• **The task**:
Will you quote precisely the lines that run from the top of the material below to the line containing "Pathway Commons derived", both ends included?

• **Dataset section**:

Relations of Homo sapiens ACSS2 in Recon X, through Pathway Commons
Pathway Commons derived these pairs by rule from the database's reactions. Any PMIDs belong to those reactions, and may not test the pair.

ACSS2 catalyses a step that follows the step catalysed by AACS [PMID 10843999, 12623130]; AANAT [PMID 8661026, 10722724, 10843999, 12623130, 13084583]; ABAT [PMID 1286669, 2211729, 7721088, 10407778, 15304357]; ACAT2 [PMID 7911016, 9380443, 10843999, 12623130, 15733928]; ACO1 [PMID 1286669, 2211729, 8087205]; ACO2 [PMID 1286669, 2211729, 8087205]; ACOT12 [PMID 6109001, 10843999, 11696000, 12623130, 15638818, 16423998 and 12 more]; ACOT6 [PMID 9153233, 10092594, 10578051, 10817395, 10843999, 10944470 and 6 more]; ACP2 [PMID 3741411, 6884990, 10843999, 10884298, 12239217, 12543708 and 2 more]; ACP3 [PMID 3741411, 6884990, 10843999, 10884298, 12239217, 12543708 and 2 more]; ACP5 [PMID 3741411, 6884990, 10843999, 10884298, 12239217, 12543708 and 2 more]; ACP6 [PMID 3741411, 6884990, 10843999, 10884298, 12239217, 12543708 and 2 more]; ACSL1 [PMID 10843999, 12623130, 15292367]; ACSL3 [PMID 10843999, 12623130, 15292367]; ACSL4 [PMID 10843999, 12623130, 15292367]; ACY1 [PMID 2006156, 9518469, 10843999, 12623130]; ACY3 [PMID 8252036, 10837925, 10843999, 12623130]; AGPAT1 [PMID 838734, 9212163, 9461603, 10843999, 12623130, 15367102 and 8 more]; AGPAT2 [PMID 9212163, 9461603, 10843999, 12623130, 15367102, 16495223 and 7 more]; AGPAT4 [PMID 9212163, 9461603, 10843999, 12623130, 15367102, 16495223 and 7 more]; AGPAT5 [PMID 9212163, 9461603, 10843999, 12623130, 15367102, 16495223 and 8 more]; AK5 [PMID 7061426, 7150652, 8717435, 10215863, 16906315]; ALDH18A1 [PMID 1286669, 2211729, 10037775]; ALDH1A1 [PMID 224930, 10631996, 10843999, 12616643, 12623130]; ALDH1A2 [PMID 10843999, 12616643, 12623130].
ACSS2 catalyses a step that follows the step catalysed by ALDH1A3 [PMID 6884990, 10843999, 12616643, 12623130, 12810727]; ALDH3A1 [PMID 6884990, 10843999, 12616643, 12623130, 12810727]; ALDH3A2 [PMID 10843999, 12616643, 12623130]; ALDH3B1 [PMID 6884990, 10843999, 12616643, 12623130, 12810727]; ALDH3B2 [PMID 6884990, 10843999, 12616643, 12623130, 12810727]; ALDH4A1 [PMID 454616, 1286669, 2088925, 2211729, 8621661, 9700195 and 1 more]; ALDH7A1 [PMID 10843999, 12616643, 12623130]; ALDH9A1 [PMID 10843999, 12616643, 12623130]; ALPG [PMID 3741411, 6884990, 10843999, 10884298, 12239217, 12543708 and 2 more]; ALPI [PMID 3741411, 6884990, 10843999, 10884298, 12239217, 12543708 and 2 more]; ALPL [PMID 3741411, 6884990, 10843999, 10884298, 12239217, 12543708 and 2 more]; ALPP [PMID 3741411, 6884990, 10843999, 10884298, 12239217, 12543708 and 2 more]; AMDHD2 [PMID 10843999, 12623130]; AOX1 [PMID 131802, 1810251, 7061426, 7150652, 8717435, 16906315]; BAAT [PMID 2037576, 8034703, 9153233, 10092594, 10578051, 10817395 and 12 more]; BCAT2 [PMID 1286669, 2211729, 6933702, 9165094]; CHAT [PMID 1339386, 10843999, 10861222, 12623130]; CLYBL [PMID 10843999, 11741334, 12623130, 24334609]; CMPK1 [PMID 7061426, 7150652, 8717435, 10462544, 11912132, 16906315]; COASY [PMID 10843999, 11923312, 11994049, 12623130, 14514684]; CPT1A [PMID 44, 1988962, 3955080, 7551818, 7977144, 8214594 and 40 more]; CPT1B [PMID 44, 1988962, 3955080, 7551818, 7977144, 8214594 and 39 more]; CPT1C [PMID 44, 1988962, 3955080, 7551818, 7977144, 8214594 and 32 more]; CPT2 [PMID 44, 1528846, 1988962, 3955080, 7551818, 7977144 and 33 more]; CYP4F8 [PMID 4140137, 4190298, 10405341].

• **Finished exercise**:
Relations of Homo sapiens ACSS2 in Recon X, through Pathway Commons
Pathway Commons derived these pairs by rule from the database's reactions. Any PMIDs belong to those reactions, and may not test the pair.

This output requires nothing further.